Literary arts funding crisis receives sorely needed optimism
The Coalition for the Defense of Writing & Publishing in B.C. just announced the Select Standing committee on Finance and Government's recommendation to fully restore arts funding to the higher amounts from previous years. This is great news for all those involved in the publsihing world in B.C. as well as anyone who supports the great arts community in this city. See what different industry players had to say about the originally proposed cuts and this new recommendation in the press release below.
The Chair of the BC Arts Council, Jane Danzo, recently shared some good news with those concerned about arts funding in B.C. “Following a series of presentations from across B.C. and a written submission from Council,” she wrote in a recent news release, “the Select Standing Committee on Finance and Government Services has unanimously recommended that the Province restore funding to the arts to 2008/09 levels.”
The final report of the Select Standing Committee offers 49 recommendations—ranging from health care and education to arts funding—while identifying public priorities for the 2010/11 provincial budget.

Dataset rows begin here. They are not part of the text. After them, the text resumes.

[N-glycan precursor biosynthesis (module M00055, complete in this genome)]
Step 1: Dolichyl phosphate <=> N-Acetyl-D-glucosaminyldiphosphodolichol. UDP-N-acetyl-alpha-D-glucosamine + Dolichyl phosphate <=> UMP + N-Acetyl-D-glucosaminyldiphosphodolichol (R05969, EC 2.7.8.15). Catalysed by UDP-N-acetylglucosamine--dolichyl-phosphate N-acetylglucosaminephosphotransferase: 110779339, 110780531, 110787794.
Step 2: N-Acetyl-D-glucosaminyldiphosphodolichol <=> N,N'-Chitobiosyldiphosphodolichol. UDP-N-acetyl-D-glucosamine + N-Acetyl-D-glucosaminyldiphosphodolichol <=> UDP + N,N'-Chitobiosyldiphosphodolichol (R05970, EC 2.4.1.141). Catalysed by beta-1,4-N-acetylglucosaminyltransferase: 110786209; beta-1,4-N-acetylglucosaminyltransferase: 110805271.
Step 3: N,N'-Chitobiosyldiphosphodolichol <=> (GlcNAc)2 (Man)1 (PP-Dol)1. GDP-D-mannose + N,N'-Chitobiosyldiphosphodolichol <=> GDP + G00003 (R05972, EC 2.4.1.142). Catalysed by beta-1,4-mannosyltransferase: 110785228.
Step 4: (GlcNAc)2 (Man)1 (PP-Dol)1 <=> (GlcNAc)2 (Man)2 (PP-Dol)1. GDP-D-mannose + G00003 <=> GDP + G00004 (R05973, EC 2.4.1.132). Catalysed by alpha-1,3/alpha-1,6-mannosyltransferase: 110794643.
Step 5: (GlcNAc)2 (Man)2 (PP-Dol)1 <=> (GlcNAc)2 (Man)3 (PP-Dol)1. GDP-D-mannose + G00004 <=> GDP + G00005 (R06238, EC 2.4.1.257). Catalysed by alpha-1,3/alpha-1,6-mannosyltransferase: 110794643.
Step 6: (GlcNAc)2 (Man)3 (PP-Dol)1 <=> (GlcNAc)2 (Man)4 (PP-Dol)1. G00005 + GDP-D-mannose <=> G10526 + GDP (R06127, EC 2.4.1.131). Catalysed by alpha-1,2-mannosyltransferase: 110798636.
Step 7: (GlcNAc)2 (Man)4 (PP-Dol)1 <=> (GlcNAc)2 (Man)5 (PP-Dol)1. G10526 + GDP-D-mannose <=> G00006 + GDP (R06128, EC 2.4.1.131). Catalysed by alpha-1,2-mannosyltransferase: 110798636.
Step 8: (GlcNAc)2 (Man)5 (PP-Dol)1 <=> (GlcNAc)2 (Man)6 (PP-Dol)1. Dolichyl phosphate D-mannose + G00006 <=> Dolichyl phosphate + G10595 (R06258, EC 2.4.1.258). Catalysed by alpha-1,3-mannosyltransferase: 110797544.
Step 9: (GlcNAc)2 (Man)6 (PP-Dol)1 <=> (GlcNAc)2 (Man)7 (PP-Dol)1. Dolichyl phosphate D-mannose + G10595 <=> Dolichyl phosphate + G10596 (R06259, EC 2.4.1.259). Catalysed by alpha-1,2-mannosyltransferase: 110789580.
Step 10: (GlcNAc)2 (Man)7 (PP-Dol)1 <=> (GlcNAc)2 (Man)8 (PP-Dol)1. Dolichyl phosphate D-mannose + G10596 <=> Dolichyl phosphate + G10597 (R06260, EC 2.4.1.260). Catalysed by alpha-1,6-mannosyltransferase: 110803939.
Step 11: (GlcNAc)2 (Man)8 (PP-Dol)1 <=> (GlcNAc)2 (Man)9 (PP-Dol)1. Dolichyl phosphate D-mannose + G10597 <=> Dolichyl phosphate + G00007 (R06261, EC 2.4.1.261). Catalysed by alpha-1,2-mannosyltransferase: 110789580.
Step 12: From the substrate of step 1: Dolichyl phosphate <=> Dolichyl beta-D-glucosyl phosphate. UDP-glucose + Dolichyl phosphate <=> UDP + Dolichyl beta-D-glucosyl phosphate (R01005, EC 2.4.1.117). Catalysed by dolichyl-phosphate beta-glucosyltransferase: 110794836.
Step 13: Dolichyl beta-D-glucosyl phosphate + (GlcNAc)2 (Man)9 (PP-Dol)1 <=> (Glc)1 (GlcNAc)2 (Man)9 (PP-Dol)1. Dolichyl D-glucosyl phosphate + G00007 <=> Dolichyl phosphate + G10598 (R06262, EC 2.4.1.267). Catalysed by alpha-1,3-glucosyltransferase: 110799005.
Step 14: (Glc)1 (GlcNAc)2 (Man)9 (PP-Dol)1 <=> (Glc)2 (GlcNAc)2 (Man)9 (PP-Dol)1. Dolichyl D-glucosyl phosphate + G10598 <=> Dolichyl phosphate + G10599 (R06263, EC 2.4.1.265). Catalysed by alpha-1,3-glucosyltransferase: 110804467.
Thiamine salvage pathway, HMP/HET => TMP (module M00899, complete in this genome)
1) 5-(2-Hydroxyethyl)-4-methylthiazole <=> 4-Methyl-5-(2-phosphooxyethyl)thiazole. ATP + 5-(2-Hydroxyethyl)-4-methylthiazole <=> ADP + 4-Methyl-5-(2-phosphooxyethyl)thiazole (R04448, EC 2.7.1.50). Catalysed by hydroxyethylthiazole kinase: MSSAC_1530.
2) New starting compound: 4-Amino-5-hydroxymethyl-2-methylpyrimidine <=> 4-Amino-2-methyl-5-(phosphooxymethyl)pyrimidine. ATP + 4-Amino-5-hydroxymethyl-2-methylpyrimidine <=> ADP + 4-Amino-2-methyl-5-(phosphooxymethyl)pyrimidine (R03471, EC 2.7.1.49). Catalysed by hydroxymethylpyrimidine kinase / phosphomethylpyrimidine kinase / thiamine-phosphate diphosphorylase: MSSAC_3239.
3) 4-Amino-2-methyl-5-(phosphooxymethyl)pyrimidine <=> 4-Amino-5-hydroxymethyl-2-methylpyrimidine diphosphate. Reaction R04509 (MSSAC_3239), as in step 4 of module M00896.
4) 4-Amino-5-hydroxymethyl-2-methylpyrimidine diphosphate + 4-Methyl-5-(2-phosphooxyethyl)thiazole <=> Thiamin monophosphate. 4-Amino-5-hydroxymethyl-2-methylpyrimidine diphosphate + 4-Methyl-5-(2-phosphooxyethyl)thiazole <=> Diphosphate + Thiamin monophosphate (R03223, EC 2.5.1.3). Catalysed by thiamine-phosphate pyrophosphorylase: MSSAC_1529; hydroxymethylpyrimidine kinase / phosphomethylpyrimidine kinase / thiamine-phosphate diphosphorylase: MSSAC_3239.

Serine biosynthesis, glycerate-3P => serine (module M00020, complete in this genome)
1) 3-Phospho-D-glycerate <=> 3-Phosphonooxypyruvate. 3-Phospho-D-glycerate + NAD+ <=> 3-Phosphonooxypyruvate + NADH + H+ (R01513, EC 1.1.1.95). Catalysed by D-3-phosphoglycerate dehydrogenase / 2-oxoglutarate reductase: MSSAC_0523.
2) 3-Phosphonooxypyruvate <=> O-Phospho-L-serine. O-Phospho-L-serine + 2-Oxoglutarate <=> 3-Phosphonooxypyruvate + L-Glutamate (R04173, EC 2.6.1.52). Catalysed by phosphoserine aminotransferase: MSSAC_2516.
3) O-Phospho-L-serine <=> L-Serine. O-Phospho-L-serine + H2O <=> L-Serine + Orthophosphate (R00582, EC 3.1.3.3). Catalysed by phosphoserine phosphatase: MSSAC_4110.

C10-C20 isoprenoid biosynthesis, bacteria (module M00364, complete in this genome)
1) Dimethylallyl diphosphate + Isopentenyl diphosphate <=> Geranyl diphosphate. Dimethylallyl diphosphate + Isopentenyl diphosphate <=> Diphosphate + Geranyl diphosphate (R01658, EC 2.5.1.1). Catalysed by geranylgeranyl diphosphate synthase, type I: MSSAC_0535.
2) Geranyl diphosphate + Isopentenyl diphosphate <=> trans,trans-Farnesyl diphosphate. Geranyl diphosphate + Isopentenyl diphosphate <=> Diphosphate + trans,trans-Farnesyl diphosphate (R02003, EC 2.5.1.10). Catalysed by geranylgeranyl diphosphate synthase, type I: MSSAC_0535.
3) trans,trans-Farnesyl diphosphate + Isopentenyl diphosphate <=> Geranylgeranyl diphosphate. trans,trans-Farnesyl diphosphate + Isopentenyl diphosphate <=> Diphosphate + Geranylgeranyl diphosphate (R02061, EC 2.5.1.29). Catalysed by geranylgeranyl diphosphate synthase, type I: MSSAC_0535.

Proline biosynthesis, glutamate => proline (module M00015, complete in this genome)
1) L-Glutamate <=> L-Glutamyl 5-phosphate. ATP + L-Glutamate <=> ADP + L-Glutamyl 5-phosphate (R00239, EC 2.7.2.11). Catalysed by glutamate 5-kinase: MSSAC_2285, MSSAC_3958.
2) L-Glutamyl 5-phosphate <=> L-Glutamate 5-semialdehyde. L-Glutamate 5-semialdehyde + Orthophosphate + NADP+ <=> L-Glutamyl 5-phosphate + NADPH + H+ (R03313, EC 1.2.1.41). Catalysed by glutamate-5-semialdehyde dehydrogenase: MSSAC_3959.
3) L-Glutamate 5-semialdehyde <=> (S)-1-Pyrroline-5-carboxylate. L-Glutamate 5-semialdehyde <=> (S)-1-Pyrroline-5-carboxylate + H2O (R03314). Non-enzymatic.
4) (S)-1-Pyrroline-5-carboxylate <=> L-Proline. L-Proline + NADP+ <=> (S)-1-Pyrroline-5-carboxylate + NADPH + H+ (R01251, EC 1.5.1.2). Catalysed by pyrroline-5-carboxylate reductase: MSSAC_3957.
A KEGG organism pathway
Organism: Helicobacter pylori B8 (Prokaryotes > Bacteria > Campylobacterota > Helicobacter)

Reaction sequence 1:
Step 1: Phosphoenolpyruvate + D-Erythrose 4-phosphate => 2-Dehydro-3-deoxy-D-arabino-heptonate 7-phosphate. Phosphoenolpyruvate + D-Erythrose 4-phosphate + H2O <=> 2-Dehydro-3-deoxy-D-arabino-heptonate 7-phosphate + Orthophosphate (R01826, EC 2.5.1.54). Catalysed by 3-deoxy-7-phosphoheptulonate synthase: aroF (HPB8_1431).
Step 2: 2-Dehydro-3-deoxy-D-arabino-heptonate 7-phosphate => 3-Dehydroquinate. 2-Dehydro-3-deoxy-D-arabino-heptonate 7-phosphate <=> 3-Dehydroquinate + Orthophosphate (R03083, EC 4.2.3.4). Catalysed by 3-dehydroquinate synthase: aroB (HPB8_1279).
Step 3: 3-Dehydroquinate <=> 3-Dehydroshikimate. 3-Dehydroquinate <=> 3-Dehydroshikimate + H2O (R03084, EC 4.2.1.10). Catalysed by 3-dehydroquinate dehydratase II: aroQ (HPB8_1156).
Step 4: 3-Dehydroshikimate <=> Shikimate. Shikimate + NADP+ <=> 3-Dehydroshikimate + NADPH + H+ (R02413, EC 1.1.1.25). Catalysed by shikimate dehydrogenase: aroE (HPB8_231).
Step 5: Shikimate => Shikimate 3-phosphate. ATP + Shikimate <=> ADP + Shikimate 3-phosphate (R02412, EC 2.7.1.71). Catalysed by shikimate kinase: aroK (HPB8_1408).
Step 6: Shikimate 3-phosphate <=> 5-O-(1-Carboxyvinyl)-3-phosphoshikimate. Phosphoenolpyruvate + Shikimate 3-phosphate <=> Orthophosphate + 5-O-(1-Carboxyvinyl)-3-phosphoshikimate (R03460, EC 2.5.1.19). Catalysed by 3-phosphoshikimate 1-carboxyvinyltransferase: aroA (HPB8_452).
Step 7: 5-O-(1-Carboxyvinyl)-3-phosphoshikimate => Chorismate. 5-O-(1-Carboxyvinyl)-3-phosphoshikimate <=> Chorismate + Orthophosphate (R01714, EC 4.2.3.5). Catalysed by chorismate synthase: aroC (HPB8_866).

Reaction sequence 2:
Step 1: Chorismate => Anthranilate. Chorismate + Ammonia <=> Anthranilate + Pyruvate + H2O (R00985, EC 4.1.3.27). Catalysed by anthranilate synthase component I: trpE (HPB8_198); anthranilate synthase component II: trpG (HPB8_199). Alternatively: Chorismate + L-Glutamine <=> Anthranilate + Pyruvate + L-Glutamate (R00986, EC 4.1.3.27). Catalysed by anthranilate synthase component I: trpE; anthranilate synthase component II: trpG.
Step 2: Anthranilate <=> N-(5-Phospho-D-ribosyl)anthranilate. N-(5-Phospho-D-ribosyl)anthranilate + Diphosphate <=> Anthranilate + 5-Phospho-alpha-D-ribose 1-diphosphate (R01073, EC 2.4.2.18). Catalysed by anthranilate phosphoribosyltransferase: trpD (HPB8_200).
Step 3: N-(5-Phospho-D-ribosyl)anthranilate <=> 1-(2-Carboxyphenylamino)-1-deoxy-D-ribulose 5-phosphate (R03509, EC 5.3.1.24). Catalysed by indole-3-glycerol phosphate synthase / phosphoribosylanthranilate isomerase: trpCF (HPB8_201).
Step 4: 1-(2-Carboxyphenylamino)-1-deoxy-D-ribulose 5-phosphate <=> Indoleglycerol phosphate. 1-(2-Carboxyphenylamino)-1-deoxy-D-ribulose 5-phosphate <=> Indoleglycerol phosphate + CO2 + H2O (R03508, EC 4.1.1.48). Catalysed by indole-3-glycerol phosphate synthase: HPB8_1286; indole-3-glycerol phosphate synthase / phosphoribosylanthranilate isomerase: trpCF.
Step 5: Indoleglycerol phosphate <=> L-Tryptophan. L-Serine + Indoleglycerol phosphate <=> L-Tryptophan + D-Glyceraldehyde 3-phosphate + H2O (R02722, EC 4.2.1.20). Catalysed by tryptophan synthase alpha chain: trpA (HPB8_203); tryptophan synthase beta chain: trpB (HPB8_202).

Reaction sequence 3:
Step 1: Chorismate <=> Prephenate (R01715, EC 5.4.99.5). Catalysed by chorismate mutase: HPB8_1271.
Step 2: Prephenate <=> 3-(4-Hydroxyphenyl)pyruvate. Prephenate + NAD+ <=> 3-(4-Hydroxyphenyl)pyruvate + CO2 + NADH + H+ (R01728, EC 1.3.1.12). Catalysed by prephenate dehydrogenase: tyrA (HPB8_1549).
Step 3: 3-(4-Hydroxyphenyl)pyruvate <=> L-Tyrosine. L-Tyrosine + 2-Oxoglutarate <=> 3-(4-Hydroxyphenyl)pyruvate + L-Glutamate (R00734, EC 2.6.1.1). Catalysed by aspartate aminotransferase: aspB3 (HPB8_876).

Further reactions:
  Phenylpyruvate <=> L-Phenylalanine. L-Phenylalanine + 2-Oxoglutarate <=> Phenylpyruvate + L-Glutamate (R00694, EC 2.6.1.1). Catalysed by aspartate aminotransferase: aspB3.
  Indoleglycerol phosphate <=> Indole. Indoleglycerol phosphate <=> Indole + D-Glyceraldehyde 3-phosphate (R02340, EC 4.2.1.20). Catalysed by tryptophan synthase alpha chain: trpA; tryptophan synthase beta chain: trpB.
  Indole => L-Tryptophan. L-Serine + Indole <=> L-Tryptophan + H2O (R00674, EC 4.2.1.20). Catalysed by tryptophan synthase alpha chain: trpA; tryptophan synthase beta chain: trpB.

This pathway is Phenylalanine, tyrosine and tryptophan biosynthesis - Helicobacter pylori B8.
KEGG pathway hpl00400
Class: Metabolism > Amino acid metabolism

Modules complete in this genome:
  Shikimate pathway, phosphoenolpyruvate + erythrose-4P => chorismate (M00022)
  Tryptophan biosynthesis, chorismate => tryptophan (M00023)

But restoration of funding levels, even if it happens, will not rectify damage already done.
In a surprise move, the arts and culture sector of the Minister of Tourism, Culture and Arts simultaneously withdrew all funding from BC BookWorld, the Association of Book Publishers of B.C. and the B.C. Association of Magazine Publishers in October of this year.
So why should a province concerned with debt be concerned about the arts in general, and the literary arts in particular? As the Conference Board report, Canada’s Creative Economy, makes clear, and as echoed at the “Creative Industries: Drivers of Growth, Employment and Innovation” conference held in Athens in March of 2009, investments in the creative sector, including the literary arts, constitute needed infrastructure both for economic and social growth.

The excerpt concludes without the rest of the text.